One subsystem of Path2Models BMID000000142547, a genome-scale metabolic model of Methanosarcina mazei Tuc01: 40 reactions and 39 genes.
The model assigns no subsystems; reactions are grouped by the KEGG pathway of their KEGG reaction. Arrows are two-way because the pipeline did not curate directions.

1. ATP:UMP phosphotransferase, EC 2.7.4.14, 2.7.4.22, 2.7.4.25, 2.7.4.4
   UDP + ADP ⇌ ATP + UMP(2-)  (intracellular)
   Genes: pyrH or cmk

2. Uridine 5'-monophosphate phosphohydrolase, EC 3.1.3.1, 3.1.3.2, 3.1.3.25, 3.1.3.31, 3.1.3.5, 3.1.4.16
   H2O + UMP(2-) ⇌ uridine + phosphate  (intracellular)
   Genes: surE

3. orotidine-5'-phosphate carboxy-lyase (UMP-forming), EC 4.1.1.23
   H(+) + orotidine 5'-phosphate(3-) ⇌ CO(2) + UMP(2-)  (intracellular)
   Genes: pyrF

4. Uridine triphosphate pyrophosphohydrolase, EC 3.1.3.31, 3.1.4.1, 3.6.1.19, 3.6.1.23, 3.6.1.8, 3.6.1.9
   H(+) + diphosphate(3-) + UMP(2-) ⇌ UTP (3-) + H2O  (intracellular)
   Genes: MMTUC01_RS02870

5. UTP:RNA uridylyltransferase, EC 2.7.7.48, 2.7.7.52, 2.7.7.6
   diphosphate(3-) + A 3'-phosphopolynucleotide ⇌ UTP (3-) + A 3'-phosphopolynucleotide  (intracellular)
   Genes: MMTUC01_RS02830 or spt4 or MmTuc01_1836 or MMTUC01_RS09080 or MMTUC01_RS10260 or rpoA2 or MMTUC01_RS10780 or rpoB or MMTUC01_RS10790 or MMTUC01_RS10795 or MMTUC01_RS12005 or MMTUC01_RS12395 or MMTUC01_RS06720

6. CTP:RNA cytidylyltransferase (DNA-directed), EC 2.7.7.48, 2.7.7.6
   A 3'-phosphopolynucleotide + CTP(3-) ⇌ diphosphate(3-) + A 3'-phosphopolynucleotide  (intracellular)
   Genes: MMTUC01_RS02830 or spt4 or MmTuc01_1836 or MMTUC01_RS09080 or MMTUC01_RS10260 or rpoA2 or MMTUC01_RS10780 or rpoB or MMTUC01_RS10790 or MMTUC01_RS10795 or MMTUC01_RS12005 or MMTUC01_RS12395 or MMTUC01_RS06720

7. Orotidine-5'-phosphate:diphosphate phospho-alpha-D-ribosyl-transferase, EC 2.4.2.10
   orotate + 5-phosphoribosyl diphosphate ⇌ diphosphate(3-) + orotidine 5'-phosphate(3-)  (intracellular)
   Genes: pyrE or MMTUC01_RS09770

8. Deoxycytidine triphosphate:DNA deoxynucleotidyltransferase (DNA-directed), EC 2.7.7.7
   diphosphate(3-) + DNA ⇌ dCTP(3-) + DNA  (intracellular)
   Genes: MMTUC01_RS05920 or MMTUC01_RS06450 or MMTUC01_RS09635

9. 2'-Deoxyuridine 5'-triphosphate:oxydized-thioredoxin 2'-oxidoreductase, EC 1.17.4.2
   thioredoxin + CTP(3-) ⇌ thioredoxin disulfide + H2O + dCTP(3-)  (intracellular)
   Genes: nrdD

10. ATP:dCDP phosphotransferase, EC 2.7.4.6
   H(+) + ATP + dCDP ⇌ dCTP(3-) + ADP  (intracellular)
   Genes: ndk

11. 2'-Deoxyuridine 5'-diphosphate:oxidized-thioredoxin 2'-oxidoreductase, EC 1.17.4.1
   thioredoxin + UDP ⇌ thioredoxin disulfide + H2O + dUDP  (intracellular)
   Genes: MMTUC01_RS13310

12. ATP:dUDP phosphotransferase, EC 2.7.4.6
   H(+) + ATP + dUDP ⇌ dUTP(3-) + ADP  (intracellular)
   Genes: ndk

13. 2'-Deoxyuridine 5'-triphosphate:oxydized-thioredoxin 2'-oxidoreductase, EC 1.17.4.2
   thioredoxin disulfide + H2O + dUTP(3-) ⇌ UTP (3-) + thioredoxin  (intracellular)
   Genes: nrdD

14. NADPH:oxidized-thioredoxin oxidoreductase, EC 1.6.4.5, 1.8.1.9
   H(+) + thioredoxin disulfide + NADPH ⇌ thioredoxin + NADP(+)  (intracellular)
   Genes: trxB

15. 2'-Deoxycytidine diphosphate:oxidized-thioredoxin 2'-oxidoreductase, EC 1.17.4.1
   thioredoxin + CDP ⇌ thioredoxin disulfide + H2O + dCDP  (intracellular)
   Genes: MMTUC01_RS13310

16. ATP:dCMP phosphotransferase, EC 2.7.4.14, 2.7.4.25, 2.7.4.-
   dCDP + ADP ⇌ dCMP(2-) + ATP  (intracellular)
   Genes: cmk

17. 2'-Deoxycytidine 5'-monophosphate phosphohydrolase, EC 3.1.3.-, 3.1.3.5
   H2O + dCMP(2-) ⇌ 2'-deoxycytidine + phosphate  (intracellular)
   Genes: surE

18. dCMP aminohydrolase, EC 3.5.4.12, 3.5.4.14
   H(+) + H2O + dCMP(2-) ⇌ NH4(+) + dUMP  (intracellular)
   Genes: MMTUC01_RS06835

19. dUTP nucleotidohydrolase, EC 3.6.1.19, 3.6.1.23
   H2O + dUTP(3-) ⇌ H(+) + diphosphate(3-) + dUMP  (intracellular)
   Genes: MMTUC01_RS07860 or MMTUC01_RS02870

20. ATP:dUMP phosphotransferase, EC 2.7.4.14, 2.7.4.22, 2.7.4.25, 2.7.4.4, 2.7.4.9, 2.7.4.-
   dUDP + ADP ⇌ dUMP + ATP  (intracellular)
   Genes: tmk

21. 5,10-Methylenetetrahydrofolate:dUMP C-methyltransferase, EC 2.1.1.45
   (6R)-5,10-methylenetetrahydrofolate + dUMP ⇌ dTMP + dihydrofolate(2-)  (intracellular)
   Genes: MMTUC01_RS05875

22. ATP:dTMP phosphotransferase, EC 2.7.4.12, 2.7.4.9
   dTDP + ADP ⇌ dTMP + ATP  (intracellular)
   Genes: tmk

23. Thymidylate 5'-phosphohydrolase, EC 3.1.3.35, 3.1.3.5
   H2O + dTMP ⇌ thymidine + phosphate  (intracellular)
   Genes: surE

24. thymidine:phosphate deoxy-alpha-D-ribosyltransferase, EC 2.4.2.2, 2.4.2.4
   thymidine + phosphate ⇌ thymine + 2-deoxy-alpha-D-ribose 1-phosphate(2-)  (intracellular)
   Genes: MMTUC01_RS00430

25. deoxyuridine:orthophosphate 2-deoxy-D-ribosyltransferase, EC 2.4.2.1, 2.4.2.2, 2.4.2.23, 2.4.2.4
   2'-deoxyuridine + phosphate ⇌ uracil + 2-deoxy-alpha-D-ribose 1-phosphate(2-)  (intracellular)
   Genes: MMTUC01_RS00430

26. deoxythymidine triphosphate:DNA deoxynucleotidyltransferase (DNA-directed), EC 2.7.7.7
   diphosphate(3-) + DNA ⇌ dTTP(3-) + DNA  (intracellular)
   Genes: MMTUC01_RS05920 or MMTUC01_RS06450 or MMTUC01_RS09635

27. ATP:dTDP phosphotransferase, EC 2.7.4.6
   H(+) + dTDP + ATP ⇌ dTTP(3-) + ADP  (intracellular)
   Genes: ndk

28. UTP:ammonia ligase (ADP-forming), EC 6.3.4.2
   2 H(+) + CTP(3-) + ADP + phosphate ⇌ UTP (3-) + NH4(+) + ATP  (intracellular)
   Genes: pyrG

29. ATP:UDP phosphotransferase, EC 2.7.4.6
   H(+) + UDP + ATP ⇌ UTP (3-) + ADP  (intracellular)
   Genes: ndk

30. UTP:L-glutamine amido-ligase (ADP-forming), EC 6.3.4.2
   2 H(+) + CTP(3-) + ADP + L-glutamate + phosphate ⇌ UTP (3-) + H2O + ATP + L-glutamine zwitterion  (intracellular)
   Genes: pyrG

31. hydrogen-carbonate:L-glutamine amido-ligase (ADP-forming, carbamate-phosphorylating), EC 6.3.5.5
   H2O + 2 ATP + L-glutamine zwitterion + bicarbonate ⇌ 2 H(+) + carbamoyl phosphate(2-) + 2 ADP + L-glutamate + phosphate  (intracellular)
   Genes: carB or carA

32. carbamoyl-phosphate:L-aspartate carbamoyltransferase, EC 2.1.3.2
   H(+) + N-carbamoyl-L-aspartate(2-) + phosphate ⇌ carbamoyl phosphate(2-) + L-aspartate(1-)  (intracellular)
   Genes: pyrI or pyrB

33. dCDP nucleotidohydrolase, EC 3.6.1.12, 3.6.1.15, 3.6.1.19, 3.6.1.6, 3.6.1.9
   H2O + dCDP ⇌ H(+) + dCMP(2-) + phosphate  (intracellular)
   Genes: cmk

34. (S)-dihydroorotate:fumarate oxidoreductase, EC 1.3.98.1
   orotate + succinate(2-) ⇌ (S)-dihydroorotate + fumarate(2-)  (intracellular)
   Genes: MMTUC01_RS08405

35. (S)-dihydroorotate amidohydrolase, EC 3.5.2.3
   H2O + (S)-dihydroorotate ⇌ H(+) + N-carbamoyl-L-aspartate(2-)  (intracellular)
   Genes: MMTUC01_RS09665

36. (S)-dihydroorotate:quinone oxidoreductase, EC 1.3.5.2
   orotate + a quinol ⇌ a quinone + (S)-dihydroorotate  (intracellular)
   Genes: MMTUC01_RS08405

37. (S)-dihydroorotate:NAD+ oxidoreductase, EC 1.3.1.14, 1.3.3.2, 1.3.99.11
   H(+) + NADH(2-) + orotate ⇌ (S)-dihydroorotate + NAD(+)  (intracellular)
   Genes: MMTUC01_RS08405

38. ATP:CDP phosphotransferase, EC 2.7.4.3, 2.7.4.6
   H(+) + CDP + ATP ⇌ CTP(3-) + ADP  (intracellular)
   Genes: ndk

39. ATP:CMP phosphotransferase, EC 2.7.4.14, 2.7.4.25, 2.7.4.3
   CDP + ADP ⇌ ATP + CMP  (intracellular)
   Genes: cmk

40. Cytidine-5'-monophosphate phosphohydrolase, EC 3.1.3.1, 3.1.3.2, 3.1.3.5
   H2O + CMP ⇌ cytidine + phosphate  (intracellular)
   Genes: surE

Subsystem: Pyrimidine metabolism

**Exercise brief:** Please transcribe only the lines in the records above running from the line that has "10. ATP:dCDP phosphotransferase, EC 2.7.4.6" through the line that has "24. thymidine:phosphate deoxy-alpha-D-ribosyltransferase, EC", both included, exactly as they appear.

**Final answer:**
10. ATP:dCDP phosphotransferase, EC 2.7.4.6
   H(+) + ATP + dCDP ⇌ dCTP(3-) + ADP  (intracellular)
   Genes: ndk

11. 2'-Deoxyuridine 5'-diphosphate:oxidized-thioredoxin 2'-oxidoreductase, EC 1.17.4.1
   thioredoxin + UDP ⇌ thioredoxin disulfide + H2O + dUDP  (intracellular)
   Genes: MMTUC01_RS13310

12. ATP:dUDP phosphotransferase, EC 2.7.4.6
   H(+) + ATP + dUDP ⇌ dUTP(3-) + ADP  (intracellular)
   Genes: ndk

13. 2'-Deoxyuridine 5'-triphosphate:oxydized-thioredoxin 2'-oxidoreductase, EC 1.17.4.2
   thioredoxin disulfide + H2O + dUTP(3-) ⇌ UTP (3-) + thioredoxin  (intracellular)
   Genes: nrdD

14. NADPH:oxidized-thioredoxin oxidoreductase, EC 1.6.4.5, 1.8.1.9
   H(+) + thioredoxin disulfide + NADPH ⇌ thioredoxin + NADP(+)  (intracellular)
   Genes: trxB

15. 2'-Deoxycytidine diphosphate:oxidized-thioredoxin 2'-oxidoreductase, EC 1.17.4.1
   thioredoxin + CDP ⇌ thioredoxin disulfide + H2O + dCDP  (intracellular)
   Genes: MMTUC01_RS13310

16. ATP:dCMP phosphotransferase, EC 2.7.4.14, 2.7.4.25, 2.7.4.-
   dCDP + ADP ⇌ dCMP(2-) + ATP  (intracellular)
   Genes: cmk

17. 2'-Deoxycytidine 5'-monophosphate phosphohydrolase, EC 3.1.3.-, 3.1.3.5
   H2O + dCMP(2-) ⇌ 2'-deoxycytidine + phosphate  (intracellular)
   Genes: surE

18. dCMP aminohydrolase, EC 3.5.4.12, 3.5.4.14
   H(+) + H2O + dCMP(2-) ⇌ NH4(+) + dUMP  (intracellular)
   Genes: MMTUC01_RS06835

19. dUTP nucleotidohydrolase, EC 3.6.1.19, 3.6.1.23
   H2O + dUTP(3-) ⇌ H(+) + diphosphate(3-) + dUMP  (intracellular)
   Genes: MMTUC01_RS07860 or MMTUC01_RS02870

20. ATP:dUMP phosphotransferase, EC 2.7.4.14, 2.7.4.22, 2.7.4.25, 2.7.4.4, 2.7.4.9, 2.7.4.-
   dUDP + ADP ⇌ dUMP + ATP  (intracellular)
   Genes: tmk

21. 5,10-Methylenetetrahydrofolate:dUMP C-methyltransferase, EC 2.1.1.45
   (6R)-5,10-methylenetetrahydrofolate + dUMP ⇌ dTMP + dihydrofolate(2-)  (intracellular)
   Genes: MMTUC01_RS05875

22. ATP:dTMP phosphotransferase, EC 2.7.4.12, 2.7.4.9
   dTDP + ADP ⇌ dTMP + ATP  (intracellular)
   Genes: tmk

23. Thymidylate 5'-phosphohydrolase, EC 3.1.3.35, 3.1.3.5
   H2O + dTMP ⇌ thymidine + phosphate  (intracellular)
   Genes: surE

24. thymidine:phosphate deoxy-alpha-D-ribosyltransferase, EC 2.4.2.2, 2.4.2.4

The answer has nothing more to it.